Detroit skyline

April 29, 2015;Detroit News

Maya Stovall and Alex B. Hill have a complaint about the Knight Cities Challenge, the Knight Foundation’s competition that distributed funding for projects ostensibly geared to promote innovative thinking in Detroit neighborhoods. Both Stovall and Hill were among the finalists for the awards, but were not selected.

In their view, “The Knight Foundation has disregarded community-led innovation to sustain the status quo by funding multi-million and billion dollar corporate and foundation entities in Detroit.” Four out of the five projects selected by Knight were, they say, “resources for hypothetical Detroit newcomers or elite ex-pats.”

While some might consider their complaint the sour-grapes responses of runners-up, their op-ed in the Detroit News makes some important points. “Where is the investment in projects that are run by neighborhood residents and/or community groups with deep-seeded roots?” they ask. “How many times does this question need to be raised?”

“The greatest weakness of all the winning projects,” Stovall and Hill charge, “is their lack of community connection and inclusiveness.”

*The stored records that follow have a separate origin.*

32. glycerol-3-phosphate acyltransferase (C14:1), EC 2.3.1.15
   Glycerol 3-phosphate + cis-tetradec-7-enoyl-[acyl-carrier protein] (n-C14:1) → 1-tetradec-7-enoyl-sn-glycerol 3-phosphate + acyl carrier protein  (cytosol)
   Genes: (Eggerthella_lenta_HGA1.CDS.2191 or Eggerthella_lenta_HGA1.CDS.2191_CDS) and (Eggerthella_lenta_HGA1.CDS.2164_CDS or Eggerthella_lenta_HGA1.CDS.2164)

33. 1-tetradec-7-enoyl-sn-glycerol 3-phosphate O-acyltransferase (n-C14:1), EC 2.3.1.51
   1-tetradec-7-enoyl-sn-glycerol 3-phosphate + cis-tetradec-7-enoyl-[acyl-carrier protein] (n-C14:1) → acyl carrier protein + 1,2-ditetradec-7-enoyl-sn-glycerol 3-phosphate  (cytosol)
   Genes: Eggerthella_lenta_HGA1.CDS.2160 or Eggerthella_lenta_HGA1.CDS.39 or Eggerthella_lenta_HGA1.CDS.2160_CDS or Eggerthella_lenta_HGA1.CDS.39_CDS

34. CDP-diacylglycerol synthetase (n-C14:1), EC 2.7.7.41
   CTP + H+ + 1,2-ditetradec-7-enoyl-sn-glycerol 3-phosphate → CDP-1,2-ditetradec-7-enoylglycerol + Diphosphate  (cytosol)
   Genes: Eggerthella_lenta_HGA1.CDS.406_CDS or Eggerthella_lenta_HGA1.CDS.406

35. Phosphatidylglycerol synthase (n-C14:1), EC 2.7.8.5
   CDP-1,2-ditetradec-7-enoylglycerol + Glycerol 3-phosphate → CMP + H+ + Phosphatidylglycerophosphate (ditetradec-7-enoyl, n-C14:1)  (cytosol)
   Genes: Eggerthella_lenta_HGA1.CDS.1600_CDS or Eggerthella_lenta_HGA1.CDS.1648_CDS or Eggerthella_lenta_HGA1.CDS.1648 or Eggerthella_lenta_HGA1.CDS.1600

36. Lysophospholipase L1 (2-acylglycerophosphotidate, n-C14:1), EC 3.1.1.5
   1-tetradec-7-enoyl-sn-glycerol 3-phosphate + H2O → Glycerol 3-phosphate + H+ + tetradecenoate (n-C14:1)  (cytosol)
   Genes: Eggerthella_lenta_HGA1.CDS.249 or Eggerthella_lenta_HGA1.CDS.1166 or Eggerthella_lenta_HGA1.CDS.249_CDS or Eggerthella_lenta_HGA1.CDS.1166_CDS

37. glycerol-3-phosphate acyltransferase (C16:0), EC 2.3.1.15
   Glycerol 3-phosphate + Palmitoyl-ACP (n-C16:0ACP) → 1-hexadecanoyl-sn-glycerol 3-phosphate + acyl carrier protein  (cytosol)
   Genes: (Eggerthella_lenta_HGA1.CDS.2164 or Eggerthella_lenta_HGA1.CDS.2164_CDS) and (Eggerthella_lenta_HGA1.CDS.2191_CDS or Eggerthella_lenta_HGA1.CDS.2191)

38. palmitoyl-1-acylglycerol-3-phosphate O-acyltransferase, EC 2.3.1.51
   1-hexadecanoyl-sn-glycerol 3-phosphate + Palmitoyl-CoA (n-C16:0CoA) → CoA + 1,2-dihexadecanoyl-sn-glycerol 3-phosphate  (cytosol)
   Genes: Eggerthella_lenta_HGA1.CDS.39_CDS or Eggerthella_lenta_HGA1.CDS.2160 or Eggerthella_lenta_HGA1.CDS.39 or Eggerthella_lenta_HGA1.CDS.2160_CDS

39. CDP-diacylglycerol synthetase (n-C16:0), EC 2.7.7.41
   CTP + H+ + 1,2-dihexadecanoyl-sn-glycerol 3-phosphate → CDP-1,2-dihexadecanoylglycerol + Diphosphate  (cytosol)
   Genes: Eggerthella_lenta_HGA1.CDS.406 or Eggerthella_lenta_HGA1.CDS.406_CDS

40. Phosphatidylglycerol synthase (n-C16:0), EC 2.7.8.5
   CDP-1,2-dihexadecanoylglycerol + Glycerol 3-phosphate → CMP + H+ + Phosphatidylglycerophosphate (dihexadecanoyl, n-C16:0)  (cytosol)
   Genes: Eggerthella_lenta_HGA1.CDS.1600_CDS or Eggerthella_lenta_HGA1.CDS.1648_CDS or Eggerthella_lenta_HGA1.CDS.1648 or Eggerthella_lenta_HGA1.CDS.1600

41. 1-hexadecanoyl-sn-glycerol 3-phosphate O-acyltransferase (n-C16:0), EC 2.3.1.51
   1-hexadecanoyl-sn-glycerol 3-phosphate + Palmitoyl-ACP (n-C16:0ACP) → acyl carrier protein + 1,2-dihexadecanoyl-sn-glycerol 3-phosphate  (cytosol)
   Genes: Eggerthella_lenta_HGA1.CDS.39_CDS or Eggerthella_lenta_HGA1.CDS.2160_CDS or Eggerthella_lenta_HGA1.CDS.39 or Eggerthella_lenta_HGA1.CDS.2160

42. Lysophospholipase L1 (2-acylglycerophosphotidate, n-C16:0), EC 3.1.1.5
   1-hexadecanoyl-sn-glycerol 3-phosphate + H2O → Glycerol 3-phosphate + H+ + Hexadecanoate (n-C16:0)  (cytosol)
   Genes: Eggerthella_lenta_HGA1.CDS.1166 or Eggerthella_lenta_HGA1.CDS.249 or Eggerthella_lenta_HGA1.CDS.1166_CDS or Eggerthella_lenta_HGA1.CDS.249_CDS

43. glycerol-3-phosphate acyltransferase (C16:1), EC 2.3.1.15
   Glycerol 3-phosphate + cis-hexadec-9-enoyl-[acyl-carrier protein] (n-C16:1) → 1-hexadec-9-enoyl-sn-glycerol 3-phosphate + acyl carrier protein  (cytosol)
   Genes: (Eggerthella_lenta_HGA1.CDS.2164 or Eggerthella_lenta_HGA1.CDS.2164_CDS) and (Eggerthella_lenta_HGA1.CDS.2191 or Eggerthella_lenta_HGA1.CDS.2191_CDS)

44. 1-hexadec-7-enoyl-sn-glycerol 3-phosphate O-acyltransferase (n-C16:1), EC 2.3.1.51
   1-hexadec-9-enoyl-sn-glycerol 3-phosphate + cis-hexadec-9-enoyl-[acyl-carrier protein] (n-C16:1) → acyl carrier protein + 1,2-dihexadec-9-enoyl-sn-glycerol 3-phosphate  (cytosol)
   Genes: Eggerthella_lenta_HGA1.CDS.39_CDS or Eggerthella_lenta_HGA1.CDS.39 or Eggerthella_lenta_HGA1.CDS.2160_CDS or Eggerthella_lenta_HGA1.CDS.2160

45. CDP-diacylglycerol synthetase (n-C16:1), EC 2.7.7.41
   CTP + H+ + 1,2-dihexadec-9-enoyl-sn-glycerol 3-phosphate → CDP-1,2-dihexadec-9-enoylglycerol + Diphosphate  (cytosol)
   Genes: Eggerthella_lenta_HGA1.CDS.406_CDS or Eggerthella_lenta_HGA1.CDS.406

46. Phosphatidylglycerol synthase (n-C16:1), EC 2.7.8.5
   CDP-1,2-dihexadec-9-enoylglycerol + Glycerol 3-phosphate → CMP + H+ + Phosphatidylglycerophosphate (dihexadec-9-enoyl, n-C16:1)  (cytosol)
   Genes: Eggerthella_lenta_HGA1.CDS.1600 or Eggerthella_lenta_HGA1.CDS.1648 or Eggerthella_lenta_HGA1.CDS.1648_CDS or Eggerthella_lenta_HGA1.CDS.1600_CDS

47. Lysophospholipase L1 (2-acylglycerophosphotidate, n-C16:1), EC 3.1.1.5
   1-hexadec-9-enoyl-sn-glycerol 3-phosphate + H2O → Glycerol 3-phosphate + H+ + Hexadecenoate (n-C16:1)  (cytosol)
   Genes: Eggerthella_lenta_HGA1.CDS.1166 or Eggerthella_lenta_HGA1.CDS.249 or Eggerthella_lenta_HGA1.CDS.249_CDS or Eggerthella_lenta_HGA1.CDS.1166_CDS

48. glycerol-3-phosphate acyltransferase (C18:0), EC 2.3.1.15
   Glycerol 3-phosphate + Octadecanoyl-ACP (n-C18:0ACP) → 1-octadecanoyl-sn-glycerol 3-phosphate + acyl carrier protein  (cytosol)
   Genes: (Eggerthella_lenta_HGA1.CDS.2164 or Eggerthella_lenta_HGA1.CDS.2164_CDS) and (Eggerthella_lenta_HGA1.CDS.2191_CDS or Eggerthella_lenta_HGA1.CDS.2191)
Pathway: C5-Branched dibasic acid metabolism - Ficedula albicollis (collared flycatcher)
KEGG pathway fab00660
Organism: Ficedula albicollis (collared flycatcher) (Eukaryotes > Animals > Birds > Passeriformes)
Class: Metabolism > Carbohydrate metabolism

[Reactions]
  cis-Aconitate => Itaconate. cis-Aconitate <=> Itaconate + CO2 (R02243, EC 4.1.1.6). Catalysed by aconitate decarboxylase: 101810292, ACOD1 (101810708).
  (3S)-Citramalyl-CoA <=> Pyruvate. (3S)-Citramalyl-CoA <=> Acetyl-CoA + Pyruvate (R00237, EC 4.1.3.25). Catalysed by (S)-citramalyl-CoA lyase: CLYBL (101820846).
A KEGG organism pathway
Organism: Polaribacter huanghezhanensis (Prokaryotes > Bacteria > Bacteroidota > Polaribacter)

[Reaction sequence 1]
(1) L-Tryptophan => L-Formylkynurenine. L-Tryptophan + Oxygen <=> L-Formylkynurenine (R00678, EC 1.13.11.11). Catalysed by tryptophan 2,3-dioxygenase: kynA (KCTC32516_00508).
(2) L-Formylkynurenine => L-Kynurenine. L-Formylkynurenine + H2O <=> Formate + L-Kynurenine (R01959, EC 3.5.1.9). Catalysed by arylformamidase: kynB (KCTC32516_01295).
(3) L-Kynurenine => 3-Hydroxy-L-kynurenine. L-Kynurenine + Oxygen + NADPH + H+ <=> 3-Hydroxy-L-kynurenine + NADP+ + H2O (R01960, EC 1.14.13.9). Catalysed by kynurenine 3-monooxygenase: kmo (KCTC32516_00169).
(4) 3-Hydroxy-L-kynurenine => 3-Hydroxyanthranilate. 3-Hydroxy-L-kynurenine + H2O <=> 3-Hydroxyanthranilate + L-Alanine (R02668, EC 3.7.1.3). Catalysed by kynureninase: kynU (KCTC32516_00170).
(5) 3-Hydroxyanthranilate => 2-Amino-3-carboxymuconate semialdehyde. 3-Hydroxyanthranilate + Oxygen <=> 2-Amino-3-carboxymuconate semialdehyde (R02665, EC 1.13.11.6). Catalysed by 3-hydroxyanthranilate 3,4-dioxygenase: nbaC_1 (KCTC32516_00163).
(6) 2-Amino-3-carboxymuconate semialdehyde => 2-Aminomuconate semialdehyde. 2-Amino-3-carboxymuconate semialdehyde <=> 2-Aminomuconate semialdehyde + CO2 (R04323, EC 4.1.1.45). Catalysed by aminocarboxymuconate-semialdehyde decarboxylase: KCTC32516_00162.
(7) 2-Aminomuconate semialdehyde => 2-Aminomuconate. 2-Aminomuconate semialdehyde + NAD+ + H2O <=> 2-Aminomuconate + H+ + NADH (R03889, EC 1.2.1.32). Catalysed by aminomuconate-semialdehyde/2-hydroxymuconate-6-semialdehyde dehydrogenase: amnC (KCTC32516_00165).

[Further reactions]
- 3-Hydroxyanthranilate => Cinnavalininate. 2 3-Hydroxyanthranilate + 4 Oxygen <=> Cinnavalininate + 2 Superoxide + 2 Hydrogen peroxide + 2 H+ (R02670, EC 1.11.1.21). Catalysed by catalase-peroxidase: katG (KCTC32516_01545).
- Indole-3-acetaldehyde => Indole-3-acetate. Indole-3-acetaldehyde + NAD+ + H2O <=> Indole-3-acetate + NADH + H+ (R02678, EC 1.2.1.3). Catalysed by aldehyde dehydrogenase (NAD+): alkH (KCTC32516_01174).
- (Indol-3-yl)acetamide => Indole-3-acetate. (Indol-3-yl)acetamide + H2O <=> Indole-3-acetate + Ammonia (R03096, EC 3.5.1.4). Catalysed by amidase: amiD (KCTC32516_02356), gatA (KCTC32516_00094).
- 3-Indoleacetonitrile => Indole-3-acetate. 3-Indoleacetonitrile + 2 H2O <=> Indole-3-acetate + Ammonia (R03093, EC 3.5.5.1). Catalysed by nitrilase: nitA (KCTC32516_01151).
- L-Formylkynurenine => Formylanthranilate. L-Formylkynurenine + H2O <=> Formylanthranilate + L-Alanine (R03936, EC 3.7.1.3). Catalysed by kynureninase: kynU.
- Formylanthranilate => Anthranilate. Formylanthranilate + H2O <=> Formate + Anthranilate (R00988, EC 3.5.1.9). Catalysed by arylformamidase: kynB.
- L-Kynurenine => Anthranilate. L-Kynurenine + H2O <=> Anthranilate + L-Alanine (R00987, EC 3.7.1.3). Catalysed by kynureninase: kynU.
- 2-Oxoadipate => Glutaryl-CoA. 2-Oxoadipate + CoA + NAD+ <=> Glutaryl-CoA + CO2 + NADH + H+ (R01933, EC 1.2.1.-). Catalysed by dihydrolipoyl dehydrogenase: lpd (KCTC32516_02344), KCTC32516_01122; 2-oxoglutarate dehydrogenase E2 component (dihydrolipoamide succinyltransferase): pdhC_1 (KCTC32516_01506), sucB (KCTC32516_01015).
- Glutaryl-CoA => Crotonoyl-CoA. Glutaryl-CoA + Electron-transferring flavoprotein <=> Crotonoyl-CoA + Reduced electron-transferring flavoprotein + CO2 (R02488, EC 1.3.8.6). Catalysed by glutaryl-CoA dehydrogenase: mmgC_1 (KCTC32516_00881).
- Acetoacetyl-CoA => Acetyl-CoA. 2 Acetyl-CoA <=> CoA + Acetoacetyl-CoA (R00238, EC 2.3.1.9). Catalysed by acetyl-CoA C-acetyltransferase: phaA (KCTC32516_01650).
- 2-Aminomuconate => gamma-Oxalocrotonate. 2-Aminomuconate + H2O <=> gamma-Oxalocrotonate + Ammonia (R03887, EC 3.5.99.5). Catalysed by 2-aminomuconate deaminase: amnD (KCTC32516_00166).
- 5-Hydroxy-N-formylkynurenine => 5-Hydroxykynurenine. 5-Hydroxy-N-formylkynurenine + H2O <=> 5-Hydroxykynurenine + Formate (R04911, EC 3.5.1.9). Catalysed by arylformamidase: kynB.
- 5-Hydroxyindoleacetaldehyde => 5-Hydroxyindoleacetate. 5-Hydroxyindoleacetaldehyde + NAD+ + H2O <=> 5-Hydroxyindoleacetate + H+ + NADH (R04903, EC 1.2.1.3). Catalysed by aldehyde dehydrogenase (NAD+): alkH.

Name of this pathway: Tryptophan metabolism - Polaribacter huanghezhanensis
KEGG pathway phg00380
Class: Metabolism > Amino acid metabolism

[Modules complete in this genome]
- Tryptophan metabolism, tryptophan => kynurenine => 2-aminomuconate (M00038)
- NAD biosynthesis, tryptophan => quinolinate => NAD (M00912)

Among the winners were the hardly-neighborhood-rooted Crain Communications to create a digital “Detroit Homecoming” community, a Quicken Loans/Bedrock Ventures collaboration called Opportunity Detroit to inform potential residents of the corporations’ preferred neighborhoods, and Detroit Future City’s program to “give vacant lots a well-designed haircut.” NPQ wrote about some of these awards earlier this month as a lead-in to the Detroit “Grand Bargain” panel discussion slated for the Council on Foundations 2015 annual meeting.

Stovall and Hill point out that these entities are all big (Crain’s annual revenues are around $260 million, for example) and the modest five- and six-figure grants are small compared to the resources they control or have invested. It is “difficult to see why they would need funding from the Knight Foundation for innovation or civic engagement,” they write.

They conclude with a powerful statement:

“The 2014 Knight Cities Challenge winners in Detroit are yet another example of a growing and disturbing trend. This trend represents the corporate and foundation-level devaluation of existing local expertise and existing local assets. Funding and support have been and continue to be unequally distributed in Detroit. The Knight Foundation is embracing corporate entities whose ‘innovation’ is providing resources to Detroit newcomers and/or Detroiters with already relatively deeper pockets than the majority of Detroiters.”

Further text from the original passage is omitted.